Task prompt
Return copies of the lines below that mention "from".

*** Opening Given information ***

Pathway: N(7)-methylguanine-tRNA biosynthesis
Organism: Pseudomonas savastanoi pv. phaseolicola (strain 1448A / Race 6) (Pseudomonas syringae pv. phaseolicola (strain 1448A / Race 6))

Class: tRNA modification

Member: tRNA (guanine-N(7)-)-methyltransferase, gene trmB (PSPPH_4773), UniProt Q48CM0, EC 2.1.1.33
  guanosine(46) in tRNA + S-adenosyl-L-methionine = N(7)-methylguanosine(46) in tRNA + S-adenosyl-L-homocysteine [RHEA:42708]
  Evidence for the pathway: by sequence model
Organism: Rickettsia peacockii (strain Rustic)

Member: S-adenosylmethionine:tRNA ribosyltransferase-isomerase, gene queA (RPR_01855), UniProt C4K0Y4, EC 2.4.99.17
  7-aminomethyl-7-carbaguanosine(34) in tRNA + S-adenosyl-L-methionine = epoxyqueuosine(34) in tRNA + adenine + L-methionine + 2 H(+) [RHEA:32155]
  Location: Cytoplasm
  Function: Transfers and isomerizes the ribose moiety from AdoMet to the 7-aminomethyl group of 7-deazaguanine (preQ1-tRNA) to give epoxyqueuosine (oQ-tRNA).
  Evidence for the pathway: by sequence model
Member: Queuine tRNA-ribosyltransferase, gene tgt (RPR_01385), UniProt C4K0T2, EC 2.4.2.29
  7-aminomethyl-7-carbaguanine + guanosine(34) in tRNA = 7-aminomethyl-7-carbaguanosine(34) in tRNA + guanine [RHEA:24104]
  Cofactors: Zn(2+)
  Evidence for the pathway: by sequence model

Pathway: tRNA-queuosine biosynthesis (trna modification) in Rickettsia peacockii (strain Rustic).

*** Closing Given information ***
*** Opening Given information ***

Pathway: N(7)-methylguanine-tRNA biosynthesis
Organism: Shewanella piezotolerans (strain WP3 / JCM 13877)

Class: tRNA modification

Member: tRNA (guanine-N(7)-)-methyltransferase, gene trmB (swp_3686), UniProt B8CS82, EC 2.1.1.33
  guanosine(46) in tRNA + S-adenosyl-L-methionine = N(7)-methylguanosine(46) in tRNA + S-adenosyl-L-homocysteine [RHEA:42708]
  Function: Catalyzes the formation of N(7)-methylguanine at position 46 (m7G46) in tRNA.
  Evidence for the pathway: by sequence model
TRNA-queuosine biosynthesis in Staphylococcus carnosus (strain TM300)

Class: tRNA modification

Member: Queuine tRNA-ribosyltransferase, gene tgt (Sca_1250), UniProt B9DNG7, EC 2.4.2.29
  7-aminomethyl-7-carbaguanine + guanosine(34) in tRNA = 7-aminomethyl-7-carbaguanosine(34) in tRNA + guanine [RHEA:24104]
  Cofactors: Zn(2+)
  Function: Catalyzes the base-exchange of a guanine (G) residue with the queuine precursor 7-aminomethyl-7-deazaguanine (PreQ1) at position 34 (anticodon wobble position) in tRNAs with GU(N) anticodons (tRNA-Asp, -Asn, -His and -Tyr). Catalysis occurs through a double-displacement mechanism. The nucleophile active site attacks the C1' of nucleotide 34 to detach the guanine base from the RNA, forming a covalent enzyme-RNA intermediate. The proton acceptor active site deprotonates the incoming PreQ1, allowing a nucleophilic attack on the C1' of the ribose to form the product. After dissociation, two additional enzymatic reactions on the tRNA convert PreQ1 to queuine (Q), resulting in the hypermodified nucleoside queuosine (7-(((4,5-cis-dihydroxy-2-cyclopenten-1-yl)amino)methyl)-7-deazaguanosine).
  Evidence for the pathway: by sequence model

*** Closing Given information ***

Output of the exercise
  Function: Transfers and isomerizes the ribose moiety from AdoMet to the 7-aminomethyl group of 7-deazaguanine (preQ1-tRNA) to give epoxyqueuosine (oQ-tRNA).
  Function: Catalyzes the base-exchange of a guanine (G) residue with the queuine precursor 7-aminomethyl-7-deazaguanine (PreQ1) at position 34 (anticodon wobble position) in tRNAs with GU(N) anticodons (tRNA-Asp, -Asn, -His and -Tyr). Catalysis occurs through a double-displacement mechanism. The nucleophile active site attacks the C1' of nucleotide 34 to detach the guanine base from the RNA, forming a covalent enzyme-RNA intermediate. The proton acceptor active site deprotonates the incoming PreQ1, allowing a nucleophilic attack on the C1' of the ribose to form the product. After dissociation, two additional enzymatic reactions on the tRNA convert PreQ1 to queuine (Q), resulting in the hypermodified nucleoside queuosine (7-(((4,5-cis-dihydroxy-2-cyclopenten-1-yl)amino)methyl)-7-deazaguanosine).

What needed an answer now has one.